Root cause #
APIRequestContext is the object behind both playwright.request and the per-test request fixture. It maintains its own cookie jar, headers, and connection pool. When you create it from the same browser context (via context.request), it shares that context’s cookies. A login performed through the API fixture writes a session cookie that the browser page then reuses — and vice versa. In one test that is convenient; across a suite it becomes nondeterministic. Test B passes only because test A happened to authenticate first, and the failure surfaces the moment the runner reorders, shards, or retries specs.
The async execution model amplifies this. Contexts hold live sockets. If a context is never disposed, its keep-alive connections and pending cookies survive into the next test through the worker’s reused process. On CI, where workers run many specs back to back, a single undisposed context can silently authorize requests that should have failed with a 401, masking real auth regressions.
Step-by-step fix #
1. Create a dedicated API context with its own storageState #
Do not reach for context.request. Build a standalone context from the playwright fixture so it owns its cookie jar.
// tests/fixtures/api.js
const { test: base } = require('@playwright/test');
exports.test = base.extend({
apiContext: async ({ playwright }, use) => {
// Fresh storageState ({}) means zero inherited cookies/auth — full isolation.

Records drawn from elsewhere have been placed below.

- COG3: congenital disorder of glycosylation, type IIbb (OMIM:620546, 1/4)
- FILIP1 (filamin A interacting protein 1): neuromuscular disorder, congenital, with dysmorphic facies (OMIM:620775, 3/5)
- ALKBH8: intellectual developmental disorder, autosomal recessive 71 (OMIM:618504, 2/7)
- UPF3B (UPF3B regulator of nonsense mediated mRNA decay): intellectual developmental disorder, X-linked, syndromic 14 (OMIM:300676, 6/11)
- RAPSN: congenital myasthenic syndrome 11 (OMIM:616326)
- SYNE1: Autosomal recessive myogenic arthrogryposis multiplex congenita (ORPHA:319332, occasional)
- RECQL4: rapadilino syndrome (OMIM:266280)
- MTM1: X-linked centronuclear myopathy (ORPHA:596, occasional); X-linked myotubular myopathy (OMIM:310400)
- STT3A: congenital disorder of glycosylation, type Iw, autosomal dominant (OMIM:619714, 3/16)
- HYLS1 (HYLS1 centriolar and ciliogenesis associated): Isolated Joubert syndrome (ORPHA:475, frequent)
- NRCAM: neurodevelopmental disorder with neuromuscular and skeletal abnormalities (OMIM:619833, 1/8)
- RNU2-2: developmental and epileptic encephalopathy 119 (OMIM:621304, 1/1)
- MYPN: Cap myopathy (ORPHA:171881, frequent); Childhood-onset nemaline myopathy (ORPHA:171439, occasional)
- DOCK3: neurodevelopmental disorder with impaired intellectual development, hypotonia, and ataxia (OMIM:618292, 1/2)
- B9D2: Isolated Joubert syndrome (ORPHA:475, frequent)
- ALG12 (ALG12 alpha-1,6-mannosyltransferase): ALG12-CDG (ORPHA:79324, occasional)
- STEEP1: intellectual developmental disorder, X-linked 107 (OMIM:301013, 5/6)
- EYA1: branchiootorenal syndrome 1 (OMIM:113650); Otofaciocervical Syndrome 1 (OMIM:166780, 1/1)
- TET3: Beck-Fahrner syndrome (OMIM:618798, 5/10)
- MDGA2: developmental and epileptic encephalopathy 122 (OMIM:621608, 1/8)
- TBCB: neurodevelopmental disorder with behavioral abnormalities and childhood-onset spastic paraplegia (OMIM:621382, 2/8)
- RPGRIP1L: Joubert syndrome with renal defect (ORPHA:220497, frequent); Joubert syndrome with hepatic defect (ORPHA:1454, frequent)
- CHRNB1: congenital myasthenic syndrome 2A (OMIM:616313, 1/1)
- PHF8: X-linked intellectual disability, Siderius type (ORPHA:85287, very frequent); intellectual developmental disorder, X-linked, syndromic, Siderius type (OMIM:300263, 4/4)
- GALNT2: congenital disorder of glycosylation, type iit (OMIM:618885)
- JMJD1C: 22q11.2 deletion syndrome (ORPHA:567, frequent)
- RREB1: 22q11.2 deletion syndrome (ORPHA:567, frequent)
- CLCN4: intellectual disability, X-linked 49 (OMIM:300114); CLCN4-related X-linked intellectual disability syndrome (ORPHA:485350, very rare)
- NHS (NHS actin remodeling regulator): Nance-Horan syndrome (OMIM:302350); Nance-Horan syndrome (ORPHA:627, very frequent)
- IFT74: Isolated Joubert syndrome (ORPHA:475, frequent)
- KIF7: Orofaciodigital syndrome type 6 (ORPHA:2754, frequent)
- HIVEP2: intellectual developmental disorder, autosomal dominant 43 (OMIM:616977, 1/6)
- SETBP1: intellectual developmental disorder, autosomal dominant 29 (OMIM:616078, 1/6)
- DYRK1A: DYRK1A-related intellectual disability syndrome (OMIM:614104, 1/2)
- CBY1 (chibby 1, beta catenin antagonist): Isolated Joubert syndrome (ORPHA:475, frequent)
- MID2: intellectual developmental disorder, X-linked 101 (OMIM:300928, 4/6)
- TSHZ3: 19q13.11 microdeletion syndrome (ORPHA:217346, frequent)
- ITGA7: Congenital fiber-type disproportion myopathy (ORPHA:2020, occasional)
- COL3A1: polymicrogyria with or without vascular-type Ehlers-Danlos syndrome (OMIM:618343)
- MAPRE2: skin creases, congenital symmetric circumferential, 2 (OMIM:616734, 1/4)
- TCF20: developmental delay with variable intellectual impairment and behavioral abnormalities (OMIM:618430)
- SIN3A: chromosome 15q24 deletion syndrome (OMIM:613406, 2/2); 15q24 microdeletion syndrome (ORPHA:94065, occasional)
- AKT1: Proteus syndrome (ORPHA:744, occasional); Proteus syndrome (OMIM:176920)
- TCTN3: Isolated Joubert syndrome (ORPHA:475, frequent); Orofaciodigital syndrome type 6 (ORPHA:2754, frequent)
- CEP57: mosaic variegated aneuploidy syndrome 2 (OMIM:614114, 1/1)
- MAP2K1: Cardiofaciocutaneous syndrome (ORPHA:1340, very frequent)
- DHX30: neurodevelopmental disorder with severe motor impairment and absent language (OMIM:617804, 1/12)
- BORCS8: neurodegeneration, infantile-onset, with optic atrophy and brain abnormalities (OMIM:620987, 2/4)
- MGP: Keutel syndrome (ORPHA:85202, very frequent); Keutel syndrome (OMIM:245150)
- DDX3X: intellectual disability, X-linked 102 (OMIM:300958)
- TMEM231: Joubert syndrome with oculorenal defect (ORPHA:2318, frequent); Orofaciodigital syndrome type 6 (ORPHA:2754, frequent)
- CTCF: CTCF-related neurodevelopmental disorder (OMIM:615502, 1/46)
- ATG7: spinocerebellar ataxia, autosomal recessive 31 (OMIM:619422, 3/12)
- ANKH: craniometaphyseal dysplasia, autosomal dominant (OMIM:123000, 1/1)
- POU4F1: Non-progressive cerebellar ataxia with intellectual disability (ORPHA:314647, frequent)
- CC2D2A: Joubert syndrome with oculorenal defect (ORPHA:2318, frequent); Joubert syndrome with hepatic defect (ORPHA:1454, frequent)
- GPR101: Acromegaly (ORPHA:963, very frequent)
- AP1S2: Fried syndrome (ORPHA:85335, frequent); X-linked intellectual disability-hypotonia-facial dysmorphism-aggressive behavior syndrome (ORPHA:85329, very frequent); syndromic X-linked intellectual disability 5 (OMIM:304340)
- WSB2: Luo-Agrawal neurodevelopmental syndrome (OMIM:621552, 1/4)
- LETM1: neurodegeneration, childhood-onset, with multisystem involvement due to mitochondrial dysfunction (OMIM:620089, 1/18)
- TNNT1: nemaline myopathy 5C, autosomal dominant (OMIM:620389, 2/11)
- WNT7A: phocomelia, Schinzel type (OMIM:276820, 2/3)
- XRCC4: short stature, microcephaly, and endocrine dysfunction (OMIM:616541)
- TSPAN7 (tetraspanin 7): intellectual developmental disorder, X-linked 58 (OMIM:300210, 1/1)
- PCGF2: turnpenny-fry syndrome (OMIM:618371, 7/15)
- KCNK9: Birk-Barel syndrome (OMIM:612292, 8/19)
- FEM1B: neurodevelopmental disorder with behavioral, ear, and skeletal abnormalities (OMIM:621263, 1/1)
- MMACHC: Methylmalonic acidemia with homocystinuria, type cblC (ORPHA:79282, very rare); methylmalonic aciduria and homocystinuria type cblC (OMIM:277400)
- FRA10AC1: neurodevelopmental disorder with growth retardation, dysmorphic facies, and corpus callosum abnormalities (OMIM:620113, 4/5)
- APC: 5q22 microdeletion syndrome (ORPHA:261584, frequent)
- B9D1: Isolated Joubert syndrome (ORPHA:475, frequent)
- INPP5E: Joubert syndrome with ocular anomaly (ORPHA:220493, frequent); Isolated Joubert syndrome (ORPHA:475, frequent); Joubert syndrome with hepatic defect (ORPHA:1454, frequent)
- MEIS2 (Meis homeobox 2): Cleft palate-congenital heart defect-intellectual disability syndrome due to 15q14 microdeletion (ORPHA:261190, occasional)
- ASXL1: Bohring-Opitz syndrome (OMIM:605039)
- MKS1: Joubert syndrome with ocular anomaly (ORPHA:220493, frequent); Isolated Joubert syndrome (ORPHA:475, frequent)
- GRIN1: neurodevelopmental disorder with or without hyperkinetic movements and seizures, autosomal dominant (OMIM:614254, 3/4)
- POC1A: short stature-onychodysplasia-facial dysmorphism-hypotrichosis syndrome (OMIM:614813)
- PPFIA3: PPFIA3-related neurodevelopmental disorder (OMIM:621122, 1/1)
- C12orf57: temtamy syndrome (OMIM:218340)
- TAF1: X-linked intellectual disability-global development delay-facial dysmorphism-sacral caudal remnant syndrome (ORPHA:480907, frequent); intellectual developmental disorder, X-linked, syndromic 33 (OMIM:300966, 7/10)
- KBTBD13: Childhood-onset nemaline myopathy (ORPHA:171439, occasional)
microRNA set: GAACCAC
Species: Mus musculus
Database: miEAA, miRBase Seed family mature

microRNAs (1):
- mmu-miR-7046-3p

const ctx = await playwright.request.newContext({
baseURL: process.env.API_URL,
storageState: { cookies: [], origins: [] }
});
await use(ctx);
// Trade-off: disposing every test costs a few ms but prevents socket/cookie bleed.
await ctx.dispose();
}
});
2. Authenticate the API context separately from the browser #
Persist the API session to its own file so it never overwrites the UI session.
// global-setup.js
const { request } = require('@playwright/test');
module.exports = async () => {
const api = await request.newContext({ baseURL: process.env.API_URL });
await api.post('/login', { data: { user: 'svc', pass: process.env.PW } });
// Write to a distinct path so browser storageState and API storageState never collide.
await api.storageState({ path: 'storage/api-state.json' });
await api.dispose();
};
3. Wire isolated states into the project config #
Give the UI project and any API-driven setup distinct state files.
// playwright.config.js
module.exports = {
globalSetup: require.resolve('./global-setup.js'),
use: {
// Browser pages load only the UI session — the API session lives elsewhere.
storageState: 'storage/ui-state.json'
}
};
4. Dispose explicitly when you create contexts ad hoc #
Inside a test that spins up a one-off context for seeding, always dispose it.
test('seed then assert UI', async ({ playwright, page }) => {
const seed = await playwright.request.newContext({ baseURL: process.env.API_URL });
await seed.post('/orders', { data: { sku: 'A1' } });
// Dispose before the UI assertion so the seed context can't leak cookies into `page`.
await seed.dispose();
await page.goto('/orders');
await expect(page.getByText('A1')).toBeVisible();
});
Pitfalls #
- Using
context.requestfor API calls — it shares the browser cookie jar. Mitigation: create standalone contexts withplaywright.request.newContext(). - Forgetting
dispose()— leaks sockets and cookies into later specs. Mitigation: dispose in the fixture teardown so it always runs, even on failure. - One shared
storageStatefile for both UI and API — auth from one overwrites the other. Mitigation: use distinct paths per session type. - Relying on test order for auth — passes locally, fails when sharded. Mitigation: each test authenticates its own context or loads an explicit state file.
- Reusing a module-level context across files — state survives between specs. Mitigation: scope context creation to the fixture, not the module.
Reliability targets #
| Target | Goal |
|---|---|
| Order-dependent flakiness | < 0.5% of runs |
| Context disposal coverage | 100% of created contexts |
| Auth-bleed incidents per 1k runs | 0 |
| CI pass rate (sharded) | ≥ 99.5% |
Frequently Asked Questions #
Q: Does the request fixture share cookies with page by default?
A: Only if you derive it from the same browser context. The top-level request fixture and playwright.request.newContext() are independent unless you explicitly load the same storageState.
Q: When should I call dispose() versus letting Playwright clean up?
A: Playwright disposes fixture-scoped contexts automatically, but any context you create manually inside a test must be disposed by you to free its sockets and cookies before the next test runs.
Q: Can I reuse one API context across a whole file for speed? A: You can, but it reintroduces cross-test state. Prefer per-test isolation; if performance matters, share read-only contexts only and never ones that mutate auth state.